Required action => Extract from the entries below, exactly as given, only the lines from the line containing "undecaprenol <-> UDP" to the line containing "KEGG R05662", both lines included.

*** Task inputs Section Begins ***

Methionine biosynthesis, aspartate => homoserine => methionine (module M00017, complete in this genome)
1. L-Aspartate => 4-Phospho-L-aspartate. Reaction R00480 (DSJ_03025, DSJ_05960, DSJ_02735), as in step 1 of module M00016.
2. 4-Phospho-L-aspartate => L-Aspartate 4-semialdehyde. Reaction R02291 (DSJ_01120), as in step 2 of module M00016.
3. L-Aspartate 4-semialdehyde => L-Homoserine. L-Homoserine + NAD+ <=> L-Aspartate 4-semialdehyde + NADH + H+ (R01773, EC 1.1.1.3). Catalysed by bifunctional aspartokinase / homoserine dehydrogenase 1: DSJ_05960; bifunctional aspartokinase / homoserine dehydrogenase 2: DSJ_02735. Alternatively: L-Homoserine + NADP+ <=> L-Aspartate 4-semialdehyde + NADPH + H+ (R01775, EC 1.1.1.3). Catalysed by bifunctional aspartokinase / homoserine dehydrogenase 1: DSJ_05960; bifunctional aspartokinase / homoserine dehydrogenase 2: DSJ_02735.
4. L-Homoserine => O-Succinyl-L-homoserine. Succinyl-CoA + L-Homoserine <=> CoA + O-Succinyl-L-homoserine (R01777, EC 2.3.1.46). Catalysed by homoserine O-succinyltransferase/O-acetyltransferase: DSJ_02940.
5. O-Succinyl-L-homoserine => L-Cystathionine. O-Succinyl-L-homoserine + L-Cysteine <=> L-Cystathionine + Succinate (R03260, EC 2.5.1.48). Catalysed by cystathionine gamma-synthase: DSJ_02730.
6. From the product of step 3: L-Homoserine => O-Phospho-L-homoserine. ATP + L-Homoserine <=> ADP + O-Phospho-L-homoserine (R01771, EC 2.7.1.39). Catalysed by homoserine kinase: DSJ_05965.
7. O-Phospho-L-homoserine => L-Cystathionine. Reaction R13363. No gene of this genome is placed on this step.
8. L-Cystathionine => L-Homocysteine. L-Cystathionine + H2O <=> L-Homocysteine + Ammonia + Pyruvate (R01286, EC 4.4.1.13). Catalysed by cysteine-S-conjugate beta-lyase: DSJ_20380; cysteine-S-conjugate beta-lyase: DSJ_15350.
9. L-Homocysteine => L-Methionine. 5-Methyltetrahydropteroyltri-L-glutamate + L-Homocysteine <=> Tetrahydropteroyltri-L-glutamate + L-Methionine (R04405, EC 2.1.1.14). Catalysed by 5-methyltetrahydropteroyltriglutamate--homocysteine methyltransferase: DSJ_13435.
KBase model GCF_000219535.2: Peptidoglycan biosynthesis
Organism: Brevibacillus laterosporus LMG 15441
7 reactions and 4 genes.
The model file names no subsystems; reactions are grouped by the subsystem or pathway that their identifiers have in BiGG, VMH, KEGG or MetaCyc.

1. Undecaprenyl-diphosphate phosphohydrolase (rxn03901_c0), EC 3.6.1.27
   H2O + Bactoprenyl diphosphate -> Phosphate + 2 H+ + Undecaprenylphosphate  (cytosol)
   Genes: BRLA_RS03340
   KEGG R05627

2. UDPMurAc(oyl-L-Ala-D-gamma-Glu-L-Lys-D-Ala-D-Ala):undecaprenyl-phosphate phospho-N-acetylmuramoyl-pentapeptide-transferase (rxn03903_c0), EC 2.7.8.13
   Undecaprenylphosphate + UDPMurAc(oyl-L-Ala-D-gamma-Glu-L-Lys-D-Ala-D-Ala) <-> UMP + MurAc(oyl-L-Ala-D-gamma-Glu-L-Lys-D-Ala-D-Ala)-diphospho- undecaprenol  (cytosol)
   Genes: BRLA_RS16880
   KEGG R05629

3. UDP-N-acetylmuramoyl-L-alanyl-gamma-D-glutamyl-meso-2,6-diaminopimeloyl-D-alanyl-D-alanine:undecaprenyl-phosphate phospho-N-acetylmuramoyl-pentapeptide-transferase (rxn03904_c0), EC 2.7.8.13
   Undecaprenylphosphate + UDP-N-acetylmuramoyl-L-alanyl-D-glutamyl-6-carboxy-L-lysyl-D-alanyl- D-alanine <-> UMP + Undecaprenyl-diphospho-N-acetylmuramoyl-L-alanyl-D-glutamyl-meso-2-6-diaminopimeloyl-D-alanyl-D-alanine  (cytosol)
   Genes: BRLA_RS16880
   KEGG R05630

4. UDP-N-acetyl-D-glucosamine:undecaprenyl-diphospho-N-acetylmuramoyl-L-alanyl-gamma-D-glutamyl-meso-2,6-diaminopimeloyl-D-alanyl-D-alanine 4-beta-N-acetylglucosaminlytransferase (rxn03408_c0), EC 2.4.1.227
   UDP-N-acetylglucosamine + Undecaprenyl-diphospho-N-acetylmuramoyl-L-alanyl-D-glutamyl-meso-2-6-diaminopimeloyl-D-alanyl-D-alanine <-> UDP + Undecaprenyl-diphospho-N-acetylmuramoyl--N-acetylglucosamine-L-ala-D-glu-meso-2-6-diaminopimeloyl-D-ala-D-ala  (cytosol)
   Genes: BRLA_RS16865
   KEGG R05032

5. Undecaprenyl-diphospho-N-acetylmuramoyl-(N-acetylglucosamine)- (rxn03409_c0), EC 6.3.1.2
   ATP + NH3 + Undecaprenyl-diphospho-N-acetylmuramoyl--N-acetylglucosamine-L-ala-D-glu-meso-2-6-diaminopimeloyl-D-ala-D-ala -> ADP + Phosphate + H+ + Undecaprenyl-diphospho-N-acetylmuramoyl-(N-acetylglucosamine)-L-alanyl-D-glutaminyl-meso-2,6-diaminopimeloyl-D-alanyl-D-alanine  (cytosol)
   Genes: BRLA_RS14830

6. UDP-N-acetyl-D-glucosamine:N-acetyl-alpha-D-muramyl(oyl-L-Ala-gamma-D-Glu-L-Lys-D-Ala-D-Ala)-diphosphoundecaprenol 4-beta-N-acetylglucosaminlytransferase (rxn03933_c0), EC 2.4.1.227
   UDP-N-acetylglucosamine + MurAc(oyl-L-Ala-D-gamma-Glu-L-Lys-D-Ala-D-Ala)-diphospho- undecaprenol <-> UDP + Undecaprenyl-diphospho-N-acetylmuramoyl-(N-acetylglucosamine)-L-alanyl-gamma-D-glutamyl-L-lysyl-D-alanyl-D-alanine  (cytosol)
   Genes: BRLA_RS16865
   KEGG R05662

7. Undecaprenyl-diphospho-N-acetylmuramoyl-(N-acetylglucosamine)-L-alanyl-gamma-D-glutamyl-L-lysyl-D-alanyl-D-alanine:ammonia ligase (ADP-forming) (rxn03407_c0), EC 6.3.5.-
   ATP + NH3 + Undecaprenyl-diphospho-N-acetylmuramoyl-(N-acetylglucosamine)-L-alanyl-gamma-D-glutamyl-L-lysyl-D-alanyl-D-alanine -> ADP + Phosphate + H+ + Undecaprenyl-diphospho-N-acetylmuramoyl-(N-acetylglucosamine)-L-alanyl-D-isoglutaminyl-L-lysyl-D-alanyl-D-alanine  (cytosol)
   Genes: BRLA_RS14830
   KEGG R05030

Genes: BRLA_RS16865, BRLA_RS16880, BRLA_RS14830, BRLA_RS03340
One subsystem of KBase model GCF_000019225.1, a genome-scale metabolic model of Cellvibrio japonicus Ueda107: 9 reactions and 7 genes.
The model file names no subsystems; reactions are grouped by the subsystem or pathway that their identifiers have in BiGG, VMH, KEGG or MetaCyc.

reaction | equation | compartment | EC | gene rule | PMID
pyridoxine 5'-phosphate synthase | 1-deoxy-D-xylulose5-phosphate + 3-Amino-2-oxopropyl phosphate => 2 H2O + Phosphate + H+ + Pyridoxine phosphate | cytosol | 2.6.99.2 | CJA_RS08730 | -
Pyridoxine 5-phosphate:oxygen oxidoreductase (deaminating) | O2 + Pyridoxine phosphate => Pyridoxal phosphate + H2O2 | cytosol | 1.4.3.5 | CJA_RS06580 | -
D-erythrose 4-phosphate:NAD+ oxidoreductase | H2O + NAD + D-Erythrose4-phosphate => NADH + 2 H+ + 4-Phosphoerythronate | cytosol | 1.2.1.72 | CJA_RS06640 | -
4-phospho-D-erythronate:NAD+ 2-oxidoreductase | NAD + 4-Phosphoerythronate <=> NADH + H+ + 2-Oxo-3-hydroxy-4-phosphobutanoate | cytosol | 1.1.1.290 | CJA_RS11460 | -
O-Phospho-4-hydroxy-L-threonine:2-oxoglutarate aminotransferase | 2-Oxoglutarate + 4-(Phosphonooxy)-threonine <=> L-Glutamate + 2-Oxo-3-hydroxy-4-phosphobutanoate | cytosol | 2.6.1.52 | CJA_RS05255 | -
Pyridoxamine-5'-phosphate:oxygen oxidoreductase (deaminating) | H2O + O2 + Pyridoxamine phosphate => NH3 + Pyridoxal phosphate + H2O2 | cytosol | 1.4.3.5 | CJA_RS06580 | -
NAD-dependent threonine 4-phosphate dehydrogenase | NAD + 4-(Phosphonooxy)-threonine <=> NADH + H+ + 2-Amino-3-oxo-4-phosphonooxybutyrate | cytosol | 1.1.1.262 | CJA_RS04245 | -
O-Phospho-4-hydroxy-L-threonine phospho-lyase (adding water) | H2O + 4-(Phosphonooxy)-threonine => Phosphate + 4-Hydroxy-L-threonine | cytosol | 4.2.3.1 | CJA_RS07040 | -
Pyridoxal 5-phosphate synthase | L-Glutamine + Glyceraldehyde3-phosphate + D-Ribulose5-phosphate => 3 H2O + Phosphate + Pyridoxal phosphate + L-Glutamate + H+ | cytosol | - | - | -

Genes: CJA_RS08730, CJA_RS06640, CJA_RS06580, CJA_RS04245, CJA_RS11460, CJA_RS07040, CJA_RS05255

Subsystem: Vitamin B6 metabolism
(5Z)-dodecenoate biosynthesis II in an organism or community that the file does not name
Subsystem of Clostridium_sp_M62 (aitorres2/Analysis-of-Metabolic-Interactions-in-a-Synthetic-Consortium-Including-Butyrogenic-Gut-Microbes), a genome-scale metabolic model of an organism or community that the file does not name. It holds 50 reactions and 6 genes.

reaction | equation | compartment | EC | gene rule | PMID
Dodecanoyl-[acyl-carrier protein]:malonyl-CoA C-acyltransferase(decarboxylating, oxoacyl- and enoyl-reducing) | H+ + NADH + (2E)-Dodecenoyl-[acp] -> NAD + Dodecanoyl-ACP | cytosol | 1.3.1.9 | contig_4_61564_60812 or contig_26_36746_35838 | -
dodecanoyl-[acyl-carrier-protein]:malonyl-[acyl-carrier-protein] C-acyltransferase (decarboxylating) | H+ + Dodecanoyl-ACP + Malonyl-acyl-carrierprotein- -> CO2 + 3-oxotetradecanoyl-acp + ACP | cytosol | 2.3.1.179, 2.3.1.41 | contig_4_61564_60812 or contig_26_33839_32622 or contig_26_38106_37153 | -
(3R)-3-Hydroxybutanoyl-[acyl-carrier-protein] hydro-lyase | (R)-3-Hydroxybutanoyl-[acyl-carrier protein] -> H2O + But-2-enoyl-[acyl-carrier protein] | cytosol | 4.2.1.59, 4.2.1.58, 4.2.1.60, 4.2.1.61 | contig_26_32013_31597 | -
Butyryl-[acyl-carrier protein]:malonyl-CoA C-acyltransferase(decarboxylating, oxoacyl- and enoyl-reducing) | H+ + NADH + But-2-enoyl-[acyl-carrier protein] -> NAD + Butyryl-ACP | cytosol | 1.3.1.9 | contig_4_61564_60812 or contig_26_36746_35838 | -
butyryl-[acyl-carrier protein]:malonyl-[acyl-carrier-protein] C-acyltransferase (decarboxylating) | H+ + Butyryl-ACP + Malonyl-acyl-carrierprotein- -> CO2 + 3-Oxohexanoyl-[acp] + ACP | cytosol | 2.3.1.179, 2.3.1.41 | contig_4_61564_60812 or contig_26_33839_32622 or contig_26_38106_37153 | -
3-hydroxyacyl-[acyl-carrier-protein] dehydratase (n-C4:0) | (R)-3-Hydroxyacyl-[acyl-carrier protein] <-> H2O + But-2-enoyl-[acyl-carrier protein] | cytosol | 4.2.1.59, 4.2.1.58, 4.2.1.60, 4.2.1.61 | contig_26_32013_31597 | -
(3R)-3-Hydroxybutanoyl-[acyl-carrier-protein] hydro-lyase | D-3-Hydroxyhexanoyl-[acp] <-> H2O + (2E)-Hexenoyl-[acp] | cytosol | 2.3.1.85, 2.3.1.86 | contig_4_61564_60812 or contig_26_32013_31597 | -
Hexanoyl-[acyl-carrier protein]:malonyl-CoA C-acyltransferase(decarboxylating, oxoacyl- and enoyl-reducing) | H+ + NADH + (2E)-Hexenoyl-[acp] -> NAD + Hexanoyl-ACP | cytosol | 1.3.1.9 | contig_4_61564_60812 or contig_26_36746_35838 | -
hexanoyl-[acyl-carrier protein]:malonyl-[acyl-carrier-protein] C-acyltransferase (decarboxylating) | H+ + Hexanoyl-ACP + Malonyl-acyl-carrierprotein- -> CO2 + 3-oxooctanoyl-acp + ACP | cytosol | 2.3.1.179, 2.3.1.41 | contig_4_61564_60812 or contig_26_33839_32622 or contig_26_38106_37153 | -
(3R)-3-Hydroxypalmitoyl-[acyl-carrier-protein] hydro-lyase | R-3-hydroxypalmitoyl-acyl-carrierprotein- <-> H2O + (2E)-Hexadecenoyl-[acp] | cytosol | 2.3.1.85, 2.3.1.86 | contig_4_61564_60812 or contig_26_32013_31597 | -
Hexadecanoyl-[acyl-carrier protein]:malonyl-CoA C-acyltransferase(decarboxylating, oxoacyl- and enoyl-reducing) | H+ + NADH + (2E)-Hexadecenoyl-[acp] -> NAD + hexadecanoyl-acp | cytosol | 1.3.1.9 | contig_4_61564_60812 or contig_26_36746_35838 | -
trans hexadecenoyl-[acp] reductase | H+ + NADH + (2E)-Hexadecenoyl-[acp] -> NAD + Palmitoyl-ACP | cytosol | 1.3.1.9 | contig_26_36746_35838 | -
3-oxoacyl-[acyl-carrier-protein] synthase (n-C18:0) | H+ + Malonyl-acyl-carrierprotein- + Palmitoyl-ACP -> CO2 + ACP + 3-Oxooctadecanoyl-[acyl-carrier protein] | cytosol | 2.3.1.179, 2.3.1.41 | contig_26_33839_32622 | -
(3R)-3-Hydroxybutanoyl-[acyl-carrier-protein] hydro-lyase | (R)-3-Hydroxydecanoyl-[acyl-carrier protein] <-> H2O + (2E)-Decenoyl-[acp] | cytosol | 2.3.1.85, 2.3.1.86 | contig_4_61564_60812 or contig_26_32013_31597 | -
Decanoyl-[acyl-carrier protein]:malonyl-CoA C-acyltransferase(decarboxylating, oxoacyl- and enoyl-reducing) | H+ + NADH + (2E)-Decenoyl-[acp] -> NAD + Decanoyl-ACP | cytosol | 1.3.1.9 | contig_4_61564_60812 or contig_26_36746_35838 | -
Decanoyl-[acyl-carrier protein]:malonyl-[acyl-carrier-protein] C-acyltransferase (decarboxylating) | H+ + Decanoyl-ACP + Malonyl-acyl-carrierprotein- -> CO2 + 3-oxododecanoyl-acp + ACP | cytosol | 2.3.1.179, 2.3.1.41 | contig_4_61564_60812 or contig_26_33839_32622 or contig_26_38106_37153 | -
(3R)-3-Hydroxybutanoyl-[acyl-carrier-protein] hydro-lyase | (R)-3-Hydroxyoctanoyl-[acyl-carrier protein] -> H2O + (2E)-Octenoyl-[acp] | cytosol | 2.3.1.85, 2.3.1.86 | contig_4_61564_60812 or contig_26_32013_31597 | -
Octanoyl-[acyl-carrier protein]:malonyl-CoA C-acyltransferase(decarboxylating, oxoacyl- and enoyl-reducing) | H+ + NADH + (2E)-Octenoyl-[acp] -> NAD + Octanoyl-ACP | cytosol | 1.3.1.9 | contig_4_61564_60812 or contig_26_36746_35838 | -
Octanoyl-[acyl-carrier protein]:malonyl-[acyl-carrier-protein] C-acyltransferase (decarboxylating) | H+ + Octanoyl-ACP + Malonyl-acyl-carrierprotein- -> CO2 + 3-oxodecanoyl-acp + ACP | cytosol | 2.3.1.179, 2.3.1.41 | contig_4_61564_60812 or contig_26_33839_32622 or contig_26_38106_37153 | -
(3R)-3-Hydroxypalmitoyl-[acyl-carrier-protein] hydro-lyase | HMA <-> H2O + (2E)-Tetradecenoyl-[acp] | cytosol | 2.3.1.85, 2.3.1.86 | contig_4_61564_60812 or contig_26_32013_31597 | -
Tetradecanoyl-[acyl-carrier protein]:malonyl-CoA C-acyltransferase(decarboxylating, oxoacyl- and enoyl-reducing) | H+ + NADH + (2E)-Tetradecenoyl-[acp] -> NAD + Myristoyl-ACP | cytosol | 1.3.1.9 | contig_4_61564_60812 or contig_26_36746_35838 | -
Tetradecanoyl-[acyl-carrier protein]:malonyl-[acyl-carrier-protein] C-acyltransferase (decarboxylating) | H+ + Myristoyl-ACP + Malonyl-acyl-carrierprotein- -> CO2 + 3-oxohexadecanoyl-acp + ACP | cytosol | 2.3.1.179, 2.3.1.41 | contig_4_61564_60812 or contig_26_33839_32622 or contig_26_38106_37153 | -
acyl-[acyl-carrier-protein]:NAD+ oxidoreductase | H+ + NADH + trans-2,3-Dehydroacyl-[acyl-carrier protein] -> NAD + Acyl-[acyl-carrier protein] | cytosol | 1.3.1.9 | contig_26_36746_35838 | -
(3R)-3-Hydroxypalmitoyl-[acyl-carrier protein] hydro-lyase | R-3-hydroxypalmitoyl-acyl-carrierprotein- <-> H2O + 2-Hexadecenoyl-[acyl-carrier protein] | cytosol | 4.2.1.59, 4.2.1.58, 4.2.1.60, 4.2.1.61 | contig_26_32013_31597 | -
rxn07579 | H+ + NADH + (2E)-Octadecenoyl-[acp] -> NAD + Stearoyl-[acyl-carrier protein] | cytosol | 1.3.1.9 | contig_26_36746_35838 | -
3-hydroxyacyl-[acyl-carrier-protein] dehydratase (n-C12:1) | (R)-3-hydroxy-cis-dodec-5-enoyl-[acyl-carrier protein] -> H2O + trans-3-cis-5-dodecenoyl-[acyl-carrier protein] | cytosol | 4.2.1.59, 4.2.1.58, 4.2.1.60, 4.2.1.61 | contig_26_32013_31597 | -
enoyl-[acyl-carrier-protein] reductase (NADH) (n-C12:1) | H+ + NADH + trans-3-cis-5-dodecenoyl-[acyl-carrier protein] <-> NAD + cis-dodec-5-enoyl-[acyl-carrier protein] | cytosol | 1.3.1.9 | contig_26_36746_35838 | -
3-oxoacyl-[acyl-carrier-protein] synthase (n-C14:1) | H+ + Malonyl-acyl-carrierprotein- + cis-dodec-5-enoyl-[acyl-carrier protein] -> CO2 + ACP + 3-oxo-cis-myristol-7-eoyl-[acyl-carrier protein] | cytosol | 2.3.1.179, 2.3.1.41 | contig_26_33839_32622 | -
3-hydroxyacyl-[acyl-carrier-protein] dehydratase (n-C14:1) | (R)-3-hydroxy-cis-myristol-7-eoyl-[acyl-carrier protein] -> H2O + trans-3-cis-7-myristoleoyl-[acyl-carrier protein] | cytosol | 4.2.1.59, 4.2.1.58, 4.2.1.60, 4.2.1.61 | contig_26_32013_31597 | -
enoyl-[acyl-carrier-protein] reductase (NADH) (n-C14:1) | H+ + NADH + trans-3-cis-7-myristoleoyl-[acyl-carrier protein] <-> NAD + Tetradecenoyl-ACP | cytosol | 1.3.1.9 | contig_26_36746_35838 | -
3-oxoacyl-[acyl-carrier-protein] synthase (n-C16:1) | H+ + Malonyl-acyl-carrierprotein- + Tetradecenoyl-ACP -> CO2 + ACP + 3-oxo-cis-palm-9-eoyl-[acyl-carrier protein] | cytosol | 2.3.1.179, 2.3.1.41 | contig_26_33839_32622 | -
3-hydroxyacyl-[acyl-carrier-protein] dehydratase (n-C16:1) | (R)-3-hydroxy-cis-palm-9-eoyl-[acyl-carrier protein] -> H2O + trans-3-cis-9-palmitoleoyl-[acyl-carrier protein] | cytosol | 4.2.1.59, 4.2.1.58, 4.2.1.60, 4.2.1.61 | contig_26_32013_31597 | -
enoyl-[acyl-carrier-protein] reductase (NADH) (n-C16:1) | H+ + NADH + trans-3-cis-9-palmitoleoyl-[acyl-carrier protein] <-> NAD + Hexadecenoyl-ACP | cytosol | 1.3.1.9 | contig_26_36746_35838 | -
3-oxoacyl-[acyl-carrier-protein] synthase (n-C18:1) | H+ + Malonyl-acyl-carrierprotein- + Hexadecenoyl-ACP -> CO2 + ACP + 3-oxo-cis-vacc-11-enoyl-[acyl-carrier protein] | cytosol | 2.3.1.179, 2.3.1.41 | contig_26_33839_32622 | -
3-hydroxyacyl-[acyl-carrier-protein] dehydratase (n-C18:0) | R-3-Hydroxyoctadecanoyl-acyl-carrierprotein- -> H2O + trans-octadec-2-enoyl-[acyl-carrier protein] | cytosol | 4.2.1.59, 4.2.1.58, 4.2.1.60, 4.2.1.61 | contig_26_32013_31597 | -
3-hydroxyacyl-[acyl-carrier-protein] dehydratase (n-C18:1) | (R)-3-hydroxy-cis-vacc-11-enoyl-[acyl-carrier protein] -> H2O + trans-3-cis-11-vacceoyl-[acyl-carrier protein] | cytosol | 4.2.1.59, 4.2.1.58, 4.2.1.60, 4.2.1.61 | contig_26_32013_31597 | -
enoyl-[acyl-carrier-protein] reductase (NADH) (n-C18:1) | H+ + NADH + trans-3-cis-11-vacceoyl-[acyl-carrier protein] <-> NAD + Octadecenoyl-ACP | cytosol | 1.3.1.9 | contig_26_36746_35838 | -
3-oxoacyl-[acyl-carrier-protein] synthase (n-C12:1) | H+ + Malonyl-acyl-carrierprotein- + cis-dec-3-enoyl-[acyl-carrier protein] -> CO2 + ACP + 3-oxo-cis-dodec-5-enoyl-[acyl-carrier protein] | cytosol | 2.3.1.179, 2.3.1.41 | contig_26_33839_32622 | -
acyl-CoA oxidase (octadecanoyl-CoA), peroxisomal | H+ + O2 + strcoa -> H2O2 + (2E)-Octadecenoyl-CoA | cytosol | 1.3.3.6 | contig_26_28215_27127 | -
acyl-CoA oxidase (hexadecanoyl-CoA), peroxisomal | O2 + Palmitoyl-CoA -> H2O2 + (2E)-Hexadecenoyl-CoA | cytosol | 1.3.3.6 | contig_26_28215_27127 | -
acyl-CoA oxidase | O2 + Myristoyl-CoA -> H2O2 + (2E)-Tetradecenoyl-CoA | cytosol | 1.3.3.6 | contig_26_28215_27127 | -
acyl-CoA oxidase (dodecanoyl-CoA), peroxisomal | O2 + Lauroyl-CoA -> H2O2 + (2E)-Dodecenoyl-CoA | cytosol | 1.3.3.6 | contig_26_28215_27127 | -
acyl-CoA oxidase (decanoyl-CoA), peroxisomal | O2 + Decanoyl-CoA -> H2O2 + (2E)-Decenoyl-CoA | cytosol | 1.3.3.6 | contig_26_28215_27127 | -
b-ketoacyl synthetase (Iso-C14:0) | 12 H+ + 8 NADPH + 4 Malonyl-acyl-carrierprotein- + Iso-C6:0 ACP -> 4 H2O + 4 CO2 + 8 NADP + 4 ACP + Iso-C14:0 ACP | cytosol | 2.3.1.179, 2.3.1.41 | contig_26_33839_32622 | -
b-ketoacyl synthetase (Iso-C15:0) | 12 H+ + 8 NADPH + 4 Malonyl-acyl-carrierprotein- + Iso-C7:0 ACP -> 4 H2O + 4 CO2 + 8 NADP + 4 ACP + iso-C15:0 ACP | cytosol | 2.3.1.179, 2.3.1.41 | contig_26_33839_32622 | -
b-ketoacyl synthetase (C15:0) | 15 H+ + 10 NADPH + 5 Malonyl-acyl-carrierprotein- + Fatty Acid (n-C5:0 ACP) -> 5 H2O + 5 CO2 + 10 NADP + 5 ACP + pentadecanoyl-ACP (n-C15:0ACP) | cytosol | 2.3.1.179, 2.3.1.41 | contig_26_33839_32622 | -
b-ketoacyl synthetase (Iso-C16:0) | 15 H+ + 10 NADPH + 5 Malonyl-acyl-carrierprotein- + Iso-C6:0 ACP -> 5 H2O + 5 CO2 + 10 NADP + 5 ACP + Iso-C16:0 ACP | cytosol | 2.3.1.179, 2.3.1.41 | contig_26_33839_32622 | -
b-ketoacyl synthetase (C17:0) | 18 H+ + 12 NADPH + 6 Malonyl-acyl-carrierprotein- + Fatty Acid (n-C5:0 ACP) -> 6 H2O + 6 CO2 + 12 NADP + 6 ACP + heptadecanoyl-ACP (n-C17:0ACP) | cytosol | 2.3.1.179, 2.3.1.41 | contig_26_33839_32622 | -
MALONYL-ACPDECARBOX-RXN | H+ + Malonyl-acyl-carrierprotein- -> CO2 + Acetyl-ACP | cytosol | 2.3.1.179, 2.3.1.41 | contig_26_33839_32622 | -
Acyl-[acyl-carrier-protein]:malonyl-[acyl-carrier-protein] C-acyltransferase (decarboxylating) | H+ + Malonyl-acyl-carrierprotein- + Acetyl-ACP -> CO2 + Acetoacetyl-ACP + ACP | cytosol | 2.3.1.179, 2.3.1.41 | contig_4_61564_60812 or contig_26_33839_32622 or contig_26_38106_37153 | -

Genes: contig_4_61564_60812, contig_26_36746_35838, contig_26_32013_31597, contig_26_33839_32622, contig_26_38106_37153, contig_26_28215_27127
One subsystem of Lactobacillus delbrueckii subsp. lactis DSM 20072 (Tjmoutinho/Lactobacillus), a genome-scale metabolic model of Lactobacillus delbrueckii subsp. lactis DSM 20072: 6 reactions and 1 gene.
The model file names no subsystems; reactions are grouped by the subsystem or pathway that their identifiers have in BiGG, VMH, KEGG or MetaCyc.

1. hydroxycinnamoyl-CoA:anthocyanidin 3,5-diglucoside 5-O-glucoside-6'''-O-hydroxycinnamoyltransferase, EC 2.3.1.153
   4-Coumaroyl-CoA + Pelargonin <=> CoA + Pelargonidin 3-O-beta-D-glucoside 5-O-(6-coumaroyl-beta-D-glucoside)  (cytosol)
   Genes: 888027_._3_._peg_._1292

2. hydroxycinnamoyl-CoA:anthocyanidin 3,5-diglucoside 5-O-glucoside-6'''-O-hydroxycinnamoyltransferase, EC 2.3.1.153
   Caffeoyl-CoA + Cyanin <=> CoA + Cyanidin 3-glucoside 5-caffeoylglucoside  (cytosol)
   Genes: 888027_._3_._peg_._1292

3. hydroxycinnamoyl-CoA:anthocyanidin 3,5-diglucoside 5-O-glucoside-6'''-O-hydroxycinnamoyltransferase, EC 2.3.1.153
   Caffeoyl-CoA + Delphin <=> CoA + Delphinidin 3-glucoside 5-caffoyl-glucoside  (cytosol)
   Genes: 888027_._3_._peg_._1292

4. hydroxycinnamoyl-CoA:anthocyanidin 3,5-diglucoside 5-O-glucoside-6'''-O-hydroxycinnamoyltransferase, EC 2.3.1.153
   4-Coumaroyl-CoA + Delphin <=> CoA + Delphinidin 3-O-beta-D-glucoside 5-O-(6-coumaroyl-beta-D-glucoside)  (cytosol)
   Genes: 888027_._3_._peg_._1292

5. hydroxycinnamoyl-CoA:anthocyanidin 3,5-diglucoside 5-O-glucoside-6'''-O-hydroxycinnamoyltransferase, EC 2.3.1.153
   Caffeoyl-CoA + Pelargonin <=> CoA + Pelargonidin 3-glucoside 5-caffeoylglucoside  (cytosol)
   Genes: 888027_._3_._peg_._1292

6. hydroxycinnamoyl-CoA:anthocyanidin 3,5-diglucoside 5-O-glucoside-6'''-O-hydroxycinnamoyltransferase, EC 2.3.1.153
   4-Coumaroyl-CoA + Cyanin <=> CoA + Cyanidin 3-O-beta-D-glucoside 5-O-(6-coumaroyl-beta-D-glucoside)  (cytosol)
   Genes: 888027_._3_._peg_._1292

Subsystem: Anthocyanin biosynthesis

*** Task inputs Section Ends ***

Task result =>
   UDP-N-acetylglucosamine + MurAc(oyl-L-Ala-D-gamma-Glu-L-Lys-D-Ala-D-Ala)-diphospho- undecaprenol <-> UDP + Undecaprenyl-diphospho-N-acetylmuramoyl-(N-acetylglucosamine)-L-alanyl-gamma-D-glutamyl-L-lysyl-D-alanyl-D-alanine  (cytosol)
   Genes: BRLA_RS16865
   KEGG R05662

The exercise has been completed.